### What is expected
Word for word, reproduce all of the entries shown below.

Top of Working data

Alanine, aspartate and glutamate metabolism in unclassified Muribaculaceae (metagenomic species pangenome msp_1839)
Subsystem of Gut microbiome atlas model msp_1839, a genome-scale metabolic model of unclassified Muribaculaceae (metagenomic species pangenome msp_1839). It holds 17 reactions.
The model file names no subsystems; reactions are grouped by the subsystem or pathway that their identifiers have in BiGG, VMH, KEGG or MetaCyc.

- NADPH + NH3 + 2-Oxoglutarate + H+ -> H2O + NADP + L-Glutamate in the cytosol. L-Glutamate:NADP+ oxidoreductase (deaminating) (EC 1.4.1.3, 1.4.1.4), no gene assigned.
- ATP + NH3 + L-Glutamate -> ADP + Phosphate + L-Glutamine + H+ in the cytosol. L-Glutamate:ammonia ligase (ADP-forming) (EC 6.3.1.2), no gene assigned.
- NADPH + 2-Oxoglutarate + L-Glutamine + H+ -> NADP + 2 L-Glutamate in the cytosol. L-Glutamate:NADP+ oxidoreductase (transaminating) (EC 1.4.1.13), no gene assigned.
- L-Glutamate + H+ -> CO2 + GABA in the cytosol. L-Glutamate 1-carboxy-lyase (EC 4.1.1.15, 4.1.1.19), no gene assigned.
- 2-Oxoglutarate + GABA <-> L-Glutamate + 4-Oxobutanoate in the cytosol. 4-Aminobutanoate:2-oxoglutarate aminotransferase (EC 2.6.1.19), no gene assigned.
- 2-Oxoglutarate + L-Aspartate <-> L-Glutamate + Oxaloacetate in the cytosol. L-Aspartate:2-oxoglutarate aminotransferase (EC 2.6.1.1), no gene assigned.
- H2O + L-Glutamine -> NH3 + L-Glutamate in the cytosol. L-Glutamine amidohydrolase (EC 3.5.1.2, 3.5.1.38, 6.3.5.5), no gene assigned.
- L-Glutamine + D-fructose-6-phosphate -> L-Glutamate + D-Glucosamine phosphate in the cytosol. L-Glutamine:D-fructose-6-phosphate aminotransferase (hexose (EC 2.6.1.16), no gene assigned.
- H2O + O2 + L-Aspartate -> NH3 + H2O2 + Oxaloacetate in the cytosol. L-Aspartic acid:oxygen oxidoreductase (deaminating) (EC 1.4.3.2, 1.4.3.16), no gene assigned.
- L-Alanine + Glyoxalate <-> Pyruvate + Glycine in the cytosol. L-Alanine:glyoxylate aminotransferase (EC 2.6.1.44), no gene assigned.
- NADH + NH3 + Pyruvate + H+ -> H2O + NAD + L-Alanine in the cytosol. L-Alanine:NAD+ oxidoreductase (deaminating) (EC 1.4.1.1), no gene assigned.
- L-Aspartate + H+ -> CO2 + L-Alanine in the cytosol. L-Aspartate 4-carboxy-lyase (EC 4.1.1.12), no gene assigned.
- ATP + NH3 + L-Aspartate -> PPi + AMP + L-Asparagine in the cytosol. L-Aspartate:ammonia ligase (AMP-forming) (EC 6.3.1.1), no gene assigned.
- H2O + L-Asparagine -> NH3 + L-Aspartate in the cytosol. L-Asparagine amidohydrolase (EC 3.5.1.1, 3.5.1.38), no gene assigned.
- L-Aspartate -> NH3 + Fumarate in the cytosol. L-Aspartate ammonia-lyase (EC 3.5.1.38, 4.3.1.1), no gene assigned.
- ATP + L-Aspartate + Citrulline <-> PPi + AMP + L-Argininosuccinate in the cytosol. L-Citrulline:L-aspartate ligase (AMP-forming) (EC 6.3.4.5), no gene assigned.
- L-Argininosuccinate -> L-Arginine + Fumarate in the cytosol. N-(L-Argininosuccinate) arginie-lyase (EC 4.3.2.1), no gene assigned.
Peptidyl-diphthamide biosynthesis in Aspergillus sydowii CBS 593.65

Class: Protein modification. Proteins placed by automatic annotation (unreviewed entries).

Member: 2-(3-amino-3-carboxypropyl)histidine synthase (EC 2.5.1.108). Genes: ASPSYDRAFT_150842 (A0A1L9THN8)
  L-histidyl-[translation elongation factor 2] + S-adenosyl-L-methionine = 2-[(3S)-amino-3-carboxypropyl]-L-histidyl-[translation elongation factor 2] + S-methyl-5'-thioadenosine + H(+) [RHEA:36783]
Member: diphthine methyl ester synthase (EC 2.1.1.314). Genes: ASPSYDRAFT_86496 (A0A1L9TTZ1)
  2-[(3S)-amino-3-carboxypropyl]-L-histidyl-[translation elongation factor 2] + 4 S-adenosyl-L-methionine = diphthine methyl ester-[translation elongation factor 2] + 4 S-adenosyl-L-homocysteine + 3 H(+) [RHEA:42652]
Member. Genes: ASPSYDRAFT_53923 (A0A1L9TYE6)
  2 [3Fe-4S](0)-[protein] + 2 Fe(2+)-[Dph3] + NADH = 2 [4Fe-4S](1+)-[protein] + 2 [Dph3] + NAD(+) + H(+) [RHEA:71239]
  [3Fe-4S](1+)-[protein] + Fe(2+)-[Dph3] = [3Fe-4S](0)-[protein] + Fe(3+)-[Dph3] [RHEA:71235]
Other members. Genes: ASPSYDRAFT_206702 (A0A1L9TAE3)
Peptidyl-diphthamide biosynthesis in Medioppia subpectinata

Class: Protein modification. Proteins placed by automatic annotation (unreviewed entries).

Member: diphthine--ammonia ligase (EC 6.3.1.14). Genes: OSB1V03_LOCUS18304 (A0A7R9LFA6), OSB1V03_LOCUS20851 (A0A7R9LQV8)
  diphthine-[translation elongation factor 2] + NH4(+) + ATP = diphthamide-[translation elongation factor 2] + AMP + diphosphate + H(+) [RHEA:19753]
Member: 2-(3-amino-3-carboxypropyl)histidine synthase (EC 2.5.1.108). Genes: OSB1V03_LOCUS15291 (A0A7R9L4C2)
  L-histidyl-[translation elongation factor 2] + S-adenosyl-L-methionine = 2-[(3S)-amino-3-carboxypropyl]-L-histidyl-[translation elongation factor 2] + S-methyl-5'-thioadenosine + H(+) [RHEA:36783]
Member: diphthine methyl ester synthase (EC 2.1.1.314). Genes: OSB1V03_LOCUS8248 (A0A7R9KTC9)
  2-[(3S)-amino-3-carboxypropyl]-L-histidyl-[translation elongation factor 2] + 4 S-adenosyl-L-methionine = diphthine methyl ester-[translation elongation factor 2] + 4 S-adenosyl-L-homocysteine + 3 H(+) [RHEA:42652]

Bottom of Working data

### Result of the exercise
Alanine, aspartate and glutamate metabolism in unclassified Muribaculaceae (metagenomic species pangenome msp_1839)
Subsystem of Gut microbiome atlas model msp_1839, a genome-scale metabolic model of unclassified Muribaculaceae (metagenomic species pangenome msp_1839). It holds 17 reactions.
The model file names no subsystems; reactions are grouped by the subsystem or pathway that their identifiers have in BiGG, VMH, KEGG or MetaCyc.

- NADPH + NH3 + 2-Oxoglutarate + H+ -> H2O + NADP + L-Glutamate in the cytosol. L-Glutamate:NADP+ oxidoreductase (deaminating) (EC 1.4.1.3, 1.4.1.4), no gene assigned.
- ATP + NH3 + L-Glutamate -> ADP + Phosphate + L-Glutamine + H+ in the cytosol. L-Glutamate:ammonia ligase (ADP-forming) (EC 6.3.1.2), no gene assigned.
- NADPH + 2-Oxoglutarate + L-Glutamine + H+ -> NADP + 2 L-Glutamate in the cytosol. L-Glutamate:NADP+ oxidoreductase (transaminating) (EC 1.4.1.13), no gene assigned.
- L-Glutamate + H+ -> CO2 + GABA in the cytosol. L-Glutamate 1-carboxy-lyase (EC 4.1.1.15, 4.1.1.19), no gene assigned.
- 2-Oxoglutarate + GABA <-> L-Glutamate + 4-Oxobutanoate in the cytosol. 4-Aminobutanoate:2-oxoglutarate aminotransferase (EC 2.6.1.19), no gene assigned.
- 2-Oxoglutarate + L-Aspartate <-> L-Glutamate + Oxaloacetate in the cytosol. L-Aspartate:2-oxoglutarate aminotransferase (EC 2.6.1.1), no gene assigned.
- H2O + L-Glutamine -> NH3 + L-Glutamate in the cytosol. L-Glutamine amidohydrolase (EC 3.5.1.2, 3.5.1.38, 6.3.5.5), no gene assigned.
- L-Glutamine + D-fructose-6-phosphate -> L-Glutamate + D-Glucosamine phosphate in the cytosol. L-Glutamine:D-fructose-6-phosphate aminotransferase (hexose (EC 2.6.1.16), no gene assigned.
- H2O + O2 + L-Aspartate -> NH3 + H2O2 + Oxaloacetate in the cytosol. L-Aspartic acid:oxygen oxidoreductase (deaminating) (EC 1.4.3.2, 1.4.3.16), no gene assigned.
- L-Alanine + Glyoxalate <-> Pyruvate + Glycine in the cytosol. L-Alanine:glyoxylate aminotransferase (EC 2.6.1.44), no gene assigned.
- NADH + NH3 + Pyruvate + H+ -> H2O + NAD + L-Alanine in the cytosol. L-Alanine:NAD+ oxidoreductase (deaminating) (EC 1.4.1.1), no gene assigned.
- L-Aspartate + H+ -> CO2 + L-Alanine in the cytosol. L-Aspartate 4-carboxy-lyase (EC 4.1.1.12), no gene assigned.
- ATP + NH3 + L-Aspartate -> PPi + AMP + L-Asparagine in the cytosol. L-Aspartate:ammonia ligase (AMP-forming) (EC 6.3.1.1), no gene assigned.
- H2O + L-Asparagine -> NH3 + L-Aspartate in the cytosol. L-Asparagine amidohydrolase (EC 3.5.1.1, 3.5.1.38), no gene assigned.
- L-Aspartate -> NH3 + Fumarate in the cytosol. L-Aspartate ammonia-lyase (EC 3.5.1.38, 4.3.1.1), no gene assigned.
- ATP + L-Aspartate + Citrulline <-> PPi + AMP + L-Argininosuccinate in the cytosol. L-Citrulline:L-aspartate ligase (AMP-forming) (EC 6.3.4.5), no gene assigned.
- L-Argininosuccinate -> L-Arginine + Fumarate in the cytosol. N-(L-Argininosuccinate) arginie-lyase (EC 4.3.2.1), no gene assigned.
Peptidyl-diphthamide biosynthesis in Aspergillus sydowii CBS 593.65

Class: Protein modification. Proteins placed by automatic annotation (unreviewed entries).

Member: 2-(3-amino-3-carboxypropyl)histidine synthase (EC 2.5.1.108). Genes: ASPSYDRAFT_150842 (A0A1L9THN8)
  L-histidyl-[translation elongation factor 2] + S-adenosyl-L-methionine = 2-[(3S)-amino-3-carboxypropyl]-L-histidyl-[translation elongation factor 2] + S-methyl-5'-thioadenosine + H(+) [RHEA:36783]
Member: diphthine methyl ester synthase (EC 2.1.1.314). Genes: ASPSYDRAFT_86496 (A0A1L9TTZ1)
  2-[(3S)-amino-3-carboxypropyl]-L-histidyl-[translation elongation factor 2] + 4 S-adenosyl-L-methionine = diphthine methyl ester-[translation elongation factor 2] + 4 S-adenosyl-L-homocysteine + 3 H(+) [RHEA:42652]
Member. Genes: ASPSYDRAFT_53923 (A0A1L9TYE6)
  2 [3Fe-4S](0)-[protein] + 2 Fe(2+)-[Dph3] + NADH = 2 [4Fe-4S](1+)-[protein] + 2 [Dph3] + NAD(+) + H(+) [RHEA:71239]
  [3Fe-4S](1+)-[protein] + Fe(2+)-[Dph3] = [3Fe-4S](0)-[protein] + Fe(3+)-[Dph3] [RHEA:71235]
Other members. Genes: ASPSYDRAFT_206702 (A0A1L9TAE3)
Peptidyl-diphthamide biosynthesis in Medioppia subpectinata

Class: Protein modification. Proteins placed by automatic annotation (unreviewed entries).

Member: diphthine--ammonia ligase (EC 6.3.1.14). Genes: OSB1V03_LOCUS18304 (A0A7R9LFA6), OSB1V03_LOCUS20851 (A0A7R9LQV8)
  diphthine-[translation elongation factor 2] + NH4(+) + ATP = diphthamide-[translation elongation factor 2] + AMP + diphosphate + H(+) [RHEA:19753]
Member: 2-(3-amino-3-carboxypropyl)histidine synthase (EC 2.5.1.108). Genes: OSB1V03_LOCUS15291 (A0A7R9L4C2)
  L-histidyl-[translation elongation factor 2] + S-adenosyl-L-methionine = 2-[(3S)-amino-3-carboxypropyl]-L-histidyl-[translation elongation factor 2] + S-methyl-5'-thioadenosine + H(+) [RHEA:36783]
Member: diphthine methyl ester synthase (EC 2.1.1.314). Genes: OSB1V03_LOCUS8248 (A0A7R9KTC9)
  2-[(3S)-amino-3-carboxypropyl]-L-histidyl-[translation elongation factor 2] + 4 S-adenosyl-L-methionine = diphthine methyl ester-[translation elongation factor 2] + 4 S-adenosyl-L-homocysteine + 3 H(+) [RHEA:42652]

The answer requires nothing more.